▶ What the task requires:
Please reproduce, exactly and with nothing else, every line from the one containing "ATP [cytosol] +" through the last line of the records below.

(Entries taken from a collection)
▬▬▬▬▬▬▬▬▬▬

L-proline biosynthesis in Jannaschia seohaensis

Class: Amino-acid biosynthesis. Proteins placed by automatic annotation (unreviewed entries).

Sub-pathway: L-glutamate 5-semialdehyde from L-glutamate
Step 1 of 2: glutamate 5-kinase (EC 2.7.2.11). Genes: proB (BCF38_104311, A0A2Y9APL2)
  L-glutamate + ATP = L-glutamyl 5-phosphate + ADP [RHEA:14877]
Step 2 of 2: glutamate-5-semialdehyde dehydrogenase (EC 1.2.1.41). Genes: proA (BCF38_104312, A0A2Y9AU75)
  L-glutamate 5-semialdehyde + phosphate + NADP(+) = L-glutamyl 5-phosphate + NADPH + H(+) [RHEA:19541]

Sub-pathway: L-proline from L-glutamate 5-semialdehyde
Step 1 of 1: pyrroline-5-carboxylate reductase (EC 1.5.1.2). Genes: proC (BCF38_101703, A0A2Y9A285)
  L-proline + NADP(+) = (S)-1-pyrroline-5-carboxylate + NADPH + 2 H(+) [RHEA:14109]
  L-proline + NAD(+) = (S)-1-pyrroline-5-carboxylate + NADH + 2 H(+) [RHEA:14105]
Organism: Desulfosarcina alkanivorans. Proteins placed by automatic annotation (unreviewed entries).

Sub-pathway: L-glutamate 5-semialdehyde from L-glutamate
Step 1 of 2: glutamate 5-kinase (EC 2.7.2.11). Genes: proB (DSCA_46610, A0A5K7YUN4)
  L-glutamate + ATP = L-glutamyl 5-phosphate + ADP [RHEA:14877]
Step 2 of 2: glutamate-5-semialdehyde dehydrogenase (EC 1.2.1.41). Genes: proA (DSCA_46620, A0A5K7YLW0)
  L-glutamate 5-semialdehyde + phosphate + NADP(+) = L-glutamyl 5-phosphate + NADPH + H(+) [RHEA:19541]

Sub-pathway: L-proline from L-glutamate 5-semialdehyde
Step 1 of 1: pyrroline-5-carboxylate reductase (EC 1.5.1.2). Genes: proC (DSCA_56220, A0A5K7YPI0)
  L-proline + NADP(+) = (S)-1-pyrroline-5-carboxylate + NADPH + 2 H(+) [RHEA:14109]
  L-proline + NAD(+) = (S)-1-pyrroline-5-carboxylate + NADH + 2 H(+) [RHEA:14105]

Not placed at a step:
Other members. Genes: rocD (DSCA_12820, A0A5K7YD02)

Pathway: L-proline biosynthesis (amino-acid biosynthesis) in Desulfosarcina alkanivorans.
Organism: Aliirhizobium smilacinae. Proteins placed by automatic annotation (unreviewed entries).

Sub-pathway: L-glutamate 5-semialdehyde from L-glutamate
Step 1 of 2: glutamate 5-kinase (EC 2.7.2.11). Genes: proB (FHP24_25170, A0A5C4XAX9)
  L-glutamate + ATP = L-glutamyl 5-phosphate + ADP [RHEA:14877]
Step 2 of 2: glutamate-5-semialdehyde dehydrogenase (EC 1.2.1.41). Genes: proA (FHP24_25165, A0A5C4XAN1)
  L-glutamate 5-semialdehyde + phosphate + NADP(+) = L-glutamyl 5-phosphate + NADPH + H(+) [RHEA:19541]

Sub-pathway: L-proline from L-glutamate 5-semialdehyde
Step 1 of 1: pyrroline-5-carboxylate reductase (EC 1.5.1.2). Genes: proC (FHP24_17525, A0A5C4XKH4)
  L-proline + NAD(+) = (S)-1-pyrroline-5-carboxylate + NADH + 2 H(+) [RHEA:14105]
  L-proline + NADP(+) = (S)-1-pyrroline-5-carboxylate + NADPH + 2 H(+) [RHEA:14109]

Pathway: L-proline biosynthesis (amino-acid biosynthesis) in Aliirhizobium smilacinae.
L-proline biosynthesis in Gossypium raimondii

Class: Amino-acid biosynthesis. Proteins placed by automatic annotation (unreviewed entries).

Sub-pathway: L-glutamate 5-semialdehyde from L-glutamate
Step 2 of 2: glutamate-5-semialdehyde dehydrogenase (EC 1.2.1.41); glutamate 5-kinase (EC 2.7.2.11). Genes: B456_007G377200 (A0A0D2PKK7), B456_002G256200 (A0A0D2QJ55), B456_011G269700 (A0A0D2UYK4), B456_012G107700 (A0A0D2V4U4)
  L-glutamate 5-semialdehyde + phosphate + NADP(+) = L-glutamyl 5-phosphate + NADPH + H(+) [RHEA:19541]
  L-glutamate + ATP = L-glutamyl 5-phosphate + ADP [RHEA:14877]

Sub-pathway: L-glutamate 5-semialdehyde from L-ornithine
Step 1 of 1: ornithine aminotransferase (EC 2.6.1.13). Genes: B456_010G167200 (A0A0D2R921)
  a 2-oxocarboxylate + L-ornithine = L-glutamate 5-semialdehyde + an L-alpha-amino acid [RHEA:13877]

Sub-pathway: L-proline from L-glutamate 5-semialdehyde
Step 1 of 1: pyrroline-5-carboxylate reductase (EC 1.5.1.2). Genes: B456_001G029600 (A0A0D2PU13)
  L-proline + NADP(+) = (S)-1-pyrroline-5-carboxylate + NADPH + 2 H(+) [RHEA:14109]
  L-proline + NAD(+) = (S)-1-pyrroline-5-carboxylate + NADH + 2 H(+) [RHEA:14105]
L-proline biosynthesis in Streptomyces calvus

Class: Amino-acid biosynthesis. Proteins placed by automatic annotation (unreviewed entries).

Sub-pathway: L-glutamate 5-semialdehyde from L-glutamate
Step 1 of 2: glutamate 5-kinase (EC 2.7.2.11). Genes: proB (CD934_22370, A0A514JUX0)
  L-glutamate + ATP = L-glutamyl 5-phosphate + ADP [RHEA:14877]
Step 2 of 2: glutamate-5-semialdehyde dehydrogenase (EC 1.2.1.41). Genes: proA (CD934_22380, A0A514JUW2)
  L-glutamate 5-semialdehyde + phosphate + NADP(+) = L-glutamyl 5-phosphate + NADPH + H(+) [RHEA:19541]

Sub-pathway: L-proline from L-glutamate 5-semialdehyde
Step 1 of 1: pyrroline-5-carboxylate reductase (EC 1.5.1.2). Genes: proC (CD934_17190, A0A514JSA8)
  L-proline + NADP(+) = (S)-1-pyrroline-5-carboxylate + NADPH + 2 H(+) [RHEA:14109]
  L-proline + NAD(+) = (S)-1-pyrroline-5-carboxylate + NADH + 2 H(+) [RHEA:14105]

Not placed at a step:
Other members. Genes: rocD (CD934_29585, A0A514JYA4)
Pathway: Vancomycin resistance - Zunongwangia profunda
KEGG pathway zpr01502
Organism: Zunongwangia profunda (Prokaryotes > Bacteria > Bacteroidota > Zunongwangia)
Class: Human Diseases > Drug resistance: antimicrobial

Genes
* ZPR_3697: D-alanyl-D-alanine dipeptidase [K08641; EC 3.4.13.22]
* ZPR_0820: D-alanyl-alanine synthetase A [K01921; EC 6.3.2.4]
* ZPR_4611: alanine racemase [K01775; EC 5.1.1.1]
* ZPR_3928: UDP-N-acetylmuramoyl-tripeptide--D-alanyl-D-alanine ligase [K01929; EC 6.3.2.10]
* ZPR_3811: phospho-N-acetylmuramoyl-pentapeptide-transferase [K01000; EC 2.7.8.13]
* ZPR_3808: N-acetylglucosaminyl transferase [K02563; EC 2.4.1.227]
Protein processing in endoplasmic reticulum - Mycolicibacterium parafortuitum
KEGG pathway mpat04141
Organism: Mycolicibacterium parafortuitum (Prokaryotes > Bacteria > Actinomycetota > Mycolicibacterium)
Only part of this genome's gene assignments is listed here.
Class: Genetic Information Processing > Folding, sorting and degradation

## Genes
* htpG (MPNTM1_05400): molecular chaperone HtpG [K04079]
Reactions with no subsystem in synthetic bacterium JCVI-Syn3A
Subsystem of sm15_JCVI-syn3A (BeeAnka/EFMlrs), a genome-scale metabolic model of synthetic bacterium JCVI-Syn3A. It holds 60 reactions and 41 genes.

1. GAPDP
   Glyceraldehyde 3-phosphate + H2O + NADP+ => 3-Phospho-D-glycerate + 2 H+ + NADPH  (cytosol)
   Genes: MMSYN1_0451

2. PGK2
   3-Phospho-D-glyceroyl phosphate + DADP <=> 3-Phospho-D-glycerate + DATP  (cytosol)
   Genes: MMSYN1_0606

3. PGK3
   3-Phospho-D-glyceroyl phosphate + GDP <=> 3-Phospho-D-glycerate + GTP  (cytosol)
   Genes: MMSYN1_0606

4. PGK4
   3-Phospho-D-glyceroyl phosphate + DGDP <=> 3-Phospho-D-glycerate + DGTP  (cytosol)
   Genes: MMSYN1_0606

5. DNAP
   137 ATP + 38 DATP + 12 DCTP + 12 DGTP + 38 DTTP + 137 H2O => DNA + 137 ADP + 137 H+ + 137 Phosphate + 100 Diphosphate  (cytosol)

6. BIOMASS
   0.022954 1,2-diacylglycerol + 2.1e-05 Acyl carrier protein + 0.001776 DNA + 0.005039 RNA + 0.008658 L-Alanine + 0.002484 L-Arginine + 0.006266 L-Asparagine + 0.005442 L-Aspartate + 25.0033 ATP + 0.004658 Calcium + 0.039664 cholesterol + 0.055853 Chloride + 0.02097 cardiolipin + 0.000158 CoA + 0.001095 CTP + 0.000621 L-Cysteine + 1e-06 dUTPase + 5.7e-05 DATP + 3.8e-05 DCTP + 2.2e-05 DGTP + 6.8e-05 DTTP + 0.020433 fatty acid + 0.00021 FAD + 0.017299 Gal-DAG + 0.003283 L-Glutamine + 0.005754 L-Glutamate + 0.009022 Glycine + 0.00219 GTP + 25 H2O + 0.001213 L-Histidine + 0.008749 L-Isoleucine + 0.84016 Potassium + 0.008533 L-Leucine + 0.004288 lipogalactan + 0.009073 L-Lysine + 0.001765 L-Methionine + 0.00021 5,10-methenyltetrahydrofolate tri-L-glutamate + 0.007763 Magnesium + 0.057153 Sodium + 0.000105 NADP+ + 0.039359 phosphatidylglycerol + 0.002961 L-Phenylalanine + 0.003023 L-Proline + 0.012567 protein + 0.00021 pyridoxal phosphate + 0.006713 L-Serine + 0.006344 spermine + 0.006481 triacylglycerol + 0.00021 thiamin diphosphate + 0.006002 L-Threonine + 0.000415 L-Tryptophan + 0.002284 L-Tyrosine + 0.00219 UTP + 0.007066 L-Valine => 25 ADP + Biomass: total + 25 H+ + 24.9609 Phosphate  (cytosol)

7. NADH oxidase, EC 1.6.3.1, 1.6.3.3
   2 H+ + 2 NADH + O2 => 2 H2O + 2 NAD+  (cytosol)

8. DGSNK
   ATP + Deoxyguanosine => ADP + DGMP + H+  (cytosol)
   Genes: MMSYN1_0330 or MMSYN1_0382

9. DCYTK
   ATP + Deoxycytidine => ADP + DCMP + H+  (cytosol)
   Genes: MMSYN1_0330 or MMSYN1_0382

10. TMPK
   ATP + DTMP => ADP + DTDP  (cytosol)
   Genes: MMSYN1_0045

11. PYK8
   DTDP + H+ + Phosphoenolpyruvate => DTTP + Pyruvate  (cytosol)
   Genes: MMSYN1_0221

12. PDH_E1
   H+ + lipoyl-PdhC + Pyruvate => S-acetyldihydrolipoyl-PdhC + CO2  (cytosol)

13. PDH_E2
   S-acetyldihydrolipoyl-PdhC + CoA => Acetyl-CoA + dihydrolipoyl-PdhC  (cytosol)
   Genes: MMSYN1_0227

14. PDH_E3
   dihydrolipoyl-PdhC + NAD+ => H+ + lipoyl-PdhC + NADH  (cytosol)
   Genes: MMSYN1_0228

15. PDH_acald
   Acetaldehyde + CoA + lipoyl-PdhC => Acetyl-CoA + dihydrolipoyl-PdhC  (cytosol)
   Genes: MMSYN1_0227

16. PYK9
   DUDP + H+ + Phosphoenolpyruvate => DUTP + Pyruvate  (cytosol)
   Genes: MMSYN1_0221

17. CTPDP
   CTP + H2O => CMP + H+ + Diphosphate  (cytosol)

18. FAKr
   ATP + fatty acid => ADP + acyl phosphate  (cytosol)
   Genes: MMSYN1_0420 and MMSYN1_0616 and MMSYN1_0617

19. ACPPAT
   Acyl carrier protein + acyl phosphate => ACP-R + Phosphate  (cytosol)
   Genes: MMSYN1_0419

20. APG3PAT
   acyl phosphate + Glycerol 3-phosphate => 1-acyl-glycerol 3-phosphate + Phosphate  (cytosol)
   Genes: MMSYN1_0117

21. DASYN
   CTP + H+ + phosphatidic acid => CDP-diacylglycerol + Diphosphate  (cytosol)
   Genes: MMSYN1_0304

22. PGSA
   CDP-diacylglycerol + Glycerol 3-phosphate => CMP + H+ + phosphatidylglycerol 3-phosphate  (cytosol)
   Genes: MMSYN1_0875

23. PGPP
   H2O + phosphatidylglycerol 3-phosphate => phosphatidylglycerol + Phosphate  (cytosol)
   Genes: MMSYN1_0214

24. CLPNS
   2 phosphatidylglycerol => cardiolipin + Glycerol  (cytosol)
   Genes: MMSYN1_0147

25. PAPA
   H2O + phosphatidic acid => 1,2-diacylglycerol + Phosphate  (cytosol)

26. DAGGALT
   1,2-diacylglycerol + UDP-galactofuranose => Gal-DAG + H+ + UDP  (cytosol)
   Genes: MMSYN1_0114 or MMSYN1_0697

27. DAGPST
   1,2-diacylglycerol + UDP-galactan => H+ + lipogalactan + UDP  (cytosol)
   Genes: MMSYN1_0114

28. PSSYN
   88 UDP-galactofuranose => 87 H+ + 87 UDP + UDP-galactan  (cytosol)
   Genes: MMSYN1_0113

29. ASN4P
   Tetra-L-asparagine + 3 H2O => 4 L-Asparagine  (cytosol)
   Genes: MMSYN1_0133 or MMSYN1_0305 or MMSYN1_0444 or MMSYN1_0479

30. GLNTRAT2
   L-Asparagine + ATP + L-glutamyl-tRNA(Gln) + H2O => ADP + L-Aspartate + L-Glutaminyl-tRNA(Gln) + H+ + Phosphate  (cytosol)
   Genes: MMSYN1_0687 and MMSYN1_0688 and MMSYN1_0689

31. Protein_transl
   23 L-Alanyl-tRNA(Ala) + 12 L-Arginyl-tRNA(Arg) + 27 L-Asparaginyl-tRNA(Asn) + 23 L-Aspartyl-tRNA(Asp) + 896 ATP + 2 L-Cysteinyl-tRNA(Cys) + N-formylmethionyl-tRNA(Met) + 15 L-Glutaminyl-tRNA(Gln) + 27 L-Glutamyl-tRNA(Glu) + 21 Glycyl-tRNA(Gly) + 899 H2O + 5 L-Histidyl-tRNA(His) + 36 L-Isoleucyl-tRNA(Ile) + 36 L-Leucyl-tRNA(Leu) + 39 L-lysyl-tRNA(Lys) + 7 L-methionyl-tRNA(Met) + 16 L-Phenylalanyl-tRNA(Phe) + 11 L-Prolyl-tRNA(Pro) + 23 L-Seryl-tRNA(Ser) + 22 L-Threonyl-tRNA(Thr) + 3 L-Tryptophanyl-tRNA(Trp) + 13 L-Tyrosyl-tRNA(Tyr) + 24 L-Valyl-tRNA(Val) => 896 ADP + Formate + 1282 H+ + L-Methionine + 896 Phosphate + protein + 23 TRNA(Ala) + 12 TRNA(Arg) + 27 TRNA(Asn) + 23 TRNA(Asp) + 2 TRNA(Cys) + 15 TRNA(Gln) + 27 tRNA(Glu) + 21 TRNA(Gly) + 5 TRNA(His) + 36 TRNA(Ile) + 36 TRNA(Leu) + 39 TRNA(Lys) + 8 TRNA(Met) + 16 TRNA(Phe) + 11 TRNA(Pro) + 23 TRNA(Ser) + 22 TRNA(Thr) + 3 TRNA(Trp) + 13 TRNA(Tyr) + 24 TRNA(Val)  (cytosol)
   Genes: MMSYN1_0201 and MMSYN1_0650

32. Protein_degrad
   225 ATP + 609 H2O + protein => 225 ADP + 23 L-Alanine + 12 L-Arginine + 27 L-Asparagine + 23 L-Aspartate + 2 L-Cysteine + 15 L-Glutamine + 27 L-Glutamate + 21 Glycine + 225 H+ + 5 L-Histidine + 36 L-Isoleucine + 36 L-Leucine + 39 L-Lysine + 7 L-Methionine + 16 L-Phenylalanine + 225 Phosphate + 11 L-Proline + 23 L-Serine + 22 L-Threonine + 3 L-Tryptophan + 13 L-Tyrosine + 24 L-Valine  (cytosol)
   Genes: MMSYN1_0394

33. CTPSDUMP
   ATP + DUMP + L-Glutamine + H2O => ADP + DCMP + L-Glutamate + 2 H+ + Phosphate  (cytosol)
   Genes: MMSYN1_0129

34. 5FTHFPGS
   5-Formyltetrahydrofolate + 2 ATP + 2 L-Glutamate => 5-formyltetrahydrofolate tri-L-glutamate + 2 ADP + 2 H+ + 2 Phosphate  (cytosol)
   Genes: MMSYN1_0823

35. GHMT
   L-Serine + tetrahydrofolate tri-L-glutamate => Glycine + H2O + 5,10-methylenetetrahydrofolate tri-L-glutamate  (cytosol)
   Genes: MMSYN1_0799

36. ACP_transl
   2 L-Alanyl-tRNA(Ala) + 3 L-Arginyl-tRNA(Arg) + 3 L-Asparaginyl-tRNA(Asn) + 8 L-Aspartyl-tRNA(Asp) + 169 ATP + N-formylmethionyl-tRNA(Met) + 3 L-Glutaminyl-tRNA(Gln) + 6 L-Glutamyl-tRNA(Glu) + 3 Glycyl-tRNA(Gly) + 172 H2O + 7 L-Isoleucyl-tRNA(Ile) + 13 L-Leucyl-tRNA(Leu) + 7 L-lysyl-tRNA(Lys) + 2 L-methionyl-tRNA(Met) + L-Phenylalanyl-tRNA(Phe) + 6 L-Seryl-tRNA(Ser) + 3 L-Threonyl-tRNA(Thr) + L-Tyrosyl-tRNA(Tyr) + 4 L-Valyl-tRNA(Val) => 169 ADP + apoprotein (acyl carrier protein) + Formate + 242 H+ + L-Methionine + 169 Phosphate + 2 TRNA(Ala) + 3 TRNA(Arg) + 3 TRNA(Asn) + 8 TRNA(Asp) + 3 TRNA(Gln) + 6 tRNA(Glu) + 3 TRNA(Gly) + 7 TRNA(Ile) + 13 TRNA(Leu) + 7 TRNA(Lys) + 3 TRNA(Met) + TRNA(Phe) + 6 TRNA(Ser) + 3 TRNA(Thr) + TRNA(Tyr) + 4 TRNA(Val)  (cytosol)
   Genes: MMSYN1_0201 and MMSYN1_0621 and MMSYN1_0650

37. dUTPase_transl
   4 L-Alanyl-tRNA(Ala) + 2 L-Arginyl-tRNA(Arg) + 28 L-Asparaginyl-tRNA(Asn) + 9 L-Aspartyl-tRNA(Asp) + 387 ATP + 2 L-Cysteinyl-tRNA(Cys) + N-formylmethionyl-tRNA(Met) + 9 L-Glutaminyl-tRNA(Gln) + 13 L-Glutamyl-tRNA(Glu) + 3 Glycyl-tRNA(Gly) + 389 H2O + L-Histidyl-tRNA(His) + 22 L-Isoleucyl-tRNA(Ile) + 16 L-Leucyl-tRNA(Leu) + 15 L-lysyl-tRNA(Lys) + 12 L-Phenylalanyl-tRNA(Phe) + L-Prolyl-tRNA(Pro) + 9 L-Seryl-tRNA(Ser) + 5 L-Threonyl-tRNA(Thr) + 3 L-Tryptophanyl-tRNA(Trp) + 10 L-Tyrosyl-tRNA(Tyr) + 2 L-Valyl-tRNA(Val) => 387 ADP + dUTPase + Formate + 554 H+ + 387 Phosphate + 4 TRNA(Ala) + 2 TRNA(Arg) + 28 TRNA(Asn) + 9 TRNA(Asp) + 2 TRNA(Cys) + 9 TRNA(Gln) + 13 tRNA(Glu) + 3 TRNA(Gly) + TRNA(His) + 22 TRNA(Ile) + 16 TRNA(Leu) + 15 TRNA(Lys) + TRNA(Met) + 12 TRNA(Phe) + TRNA(Pro) + 9 TRNA(Ser) + 5 TRNA(Thr) + 3 TRNA(Trp) + 10 TRNA(Tyr) + 2 TRNA(Val)  (cytosol)
   Genes: MMSYN1_0201 and MMSYN1_0447

38. LEU4P
   3 H2O + Tetra-L-leucine => 4 L-Leucine  (cytosol)
   Genes: MMSYN1_0133 or MMSYN1_0305 or MMSYN1_0444 or MMSYN1_0479

39. GLN4P
   Tetra-L-glutamine + 3 H2O => 4 L-Glutamine  (cytosol)
   Genes: MMSYN1_0133 or MMSYN1_0305 or MMSYN1_0444 or MMSYN1_0479

40. HIS4P
   3 H2O + Tetra-L-histidine => 4 L-Histidine  (cytosol)
   Genes: MMSYN1_0133 or MMSYN1_0305 or MMSYN1_0444 or MMSYN1_0479

41. LYS4P
   3 H2O + Tetra-L-lysine => 4 L-Lysine  (cytosol)
   Genes: MMSYN1_0133 or MMSYN1_0305 or MMSYN1_0444 or MMSYN1_0479

42. PRO4P
   3 H2O + Tetra-L-proline => 4 L-Proline  (cytosol)
   Genes: MMSYN1_0133 or MMSYN1_0305 or MMSYN1_0444 or MMSYN1_0479

43. PHE4P
   3 H2O + Tetra-L-phenylalanine => 4 L-Phenylalanine  (cytosol)
   Genes: MMSYN1_0133 or MMSYN1_0305 or MMSYN1_0444 or MMSYN1_0479

44. THR4P
   3 H2O + Tetra-L-threonine => 4 L-Threonine  (cytosol)
   Genes: MMSYN1_0133 or MMSYN1_0305 or MMSYN1_0444 or MMSYN1_0479

45. TRP4P
   3 H2O + Tetra-L-tryptophan => 4 L-Tryptophan  (cytosol)
   Genes: MMSYN1_0133 or MMSYN1_0305 or MMSYN1_0444 or MMSYN1_0479

46. TYR4P
   3 H2O + Tetra-L-tyrosine => 4 L-Tyrosine  (cytosol)
   Genes: MMSYN1_0133 or MMSYN1_0305 or MMSYN1_0444 or MMSYN1_0479

47. VAL4P
   3 H2O + Tetra-L-valine => 4 L-Valine  (cytosol)
   Genes: MMSYN1_0133 or MMSYN1_0305 or MMSYN1_0444 or MMSYN1_0479

48. SER4P
   3 H2O + Tetra-L-serine => 4 L-Serine  (cytosol)
   Genes: MMSYN1_0133 or MMSYN1_0305 or MMSYN1_0444 or MMSYN1_0479

49. MET4P
   3 H2O + Tetra-L-methionine => 4 L-Methionine  (cytosol)
   Genes: MMSYN1_0133 or MMSYN1_0305 or MMSYN1_0444 or MMSYN1_0479

50. NCTPPRT
   H+ + Nicotinate + 5-Phospho-alpha-D-ribose 1-diphosphate => Nicotinate D-ribonucleotide + Diphosphate  (cytosol)
   Genes: MMSYN1_0614

51. NADS
   ATP + Deamino-NAD+ + NH3 => AMP + NAD+ + Diphosphate  (cytosol)
   Genes: MMSYN1_0378

52. NADHK
   ATP + NADH => ADP + H+ + NADPH  (cytosol)
   Genes: MMSYN1_0259

53. MTHFC
   H2O + 5,10-methenyltetrahydrofolate tri-L-glutamate => 10-formyltetrahydrofolate tri-L-glutamate + H+  (cytosol)
   Genes: MMSYN1_0684

54. RNAP
   68 ATP + 20 CTP + 25 GTP + 41 H2O + 28 UTP => RNA + 41 ADP + 41 H+ + 41 Phosphate + 100 Diphosphate  (cytosol)

55. RNA_degrad
   RNA + 100 H2O => 27 AMP + 20 CMP + 25 GMP + 100 H+ + 28 UMP  (cytosol)

56. Kt6
   ATP [cytosol] + H2O [cytosol] + Potassium [extracellular space] + Sodium [cytosol] => ADP [cytosol] + H+ [cytosol] + Potassium [cytosol] + Sodium [extracellular space] + Phosphate [cytosol]
   Genes: MMSYN1_0685 and MMSYN1_0686

57. PYK7
   DCDP + H+ + Phosphoenolpyruvate => DCTP + Pyruvate  (cytosol)
   Genes: MMSYN1_0221

58. DCTPDP
   DCTP + H2O => DCMP + H+ + Diphosphate  (cytosol)

59. DCTPMP
   DCTP + H2O => DCDP + H+ + Phosphate  (cytosol)

60. DCDPMP
   DCDP + H2O => DCMP + H+ + Phosphate  (cytosol)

▬▬▬▬▬▬▬▬▬▬

▶ Reply:
   ATP [cytosol] + H2O [cytosol] + Potassium [extracellular space] + Sodium [cytosol] => ADP [cytosol] + H+ [cytosol] + Potassium [cytosol] + Sodium [extracellular space] + Phosphate [cytosol]
   Genes: MMSYN1_0685 and MMSYN1_0686

57. PYK7
   DCDP + H+ + Phosphoenolpyruvate => DCTP + Pyruvate  (cytosol)
   Genes: MMSYN1_0221

58. DCTPDP
   DCTP + H2O => DCMP + H+ + Diphosphate  (cytosol)

59. DCTPMP
   DCTP + H2O => DCDP + H+ + Phosphate  (cytosol)

60. DCDPMP
   DCDP + H2O => DCMP + H+ + Phosphate  (cytosol)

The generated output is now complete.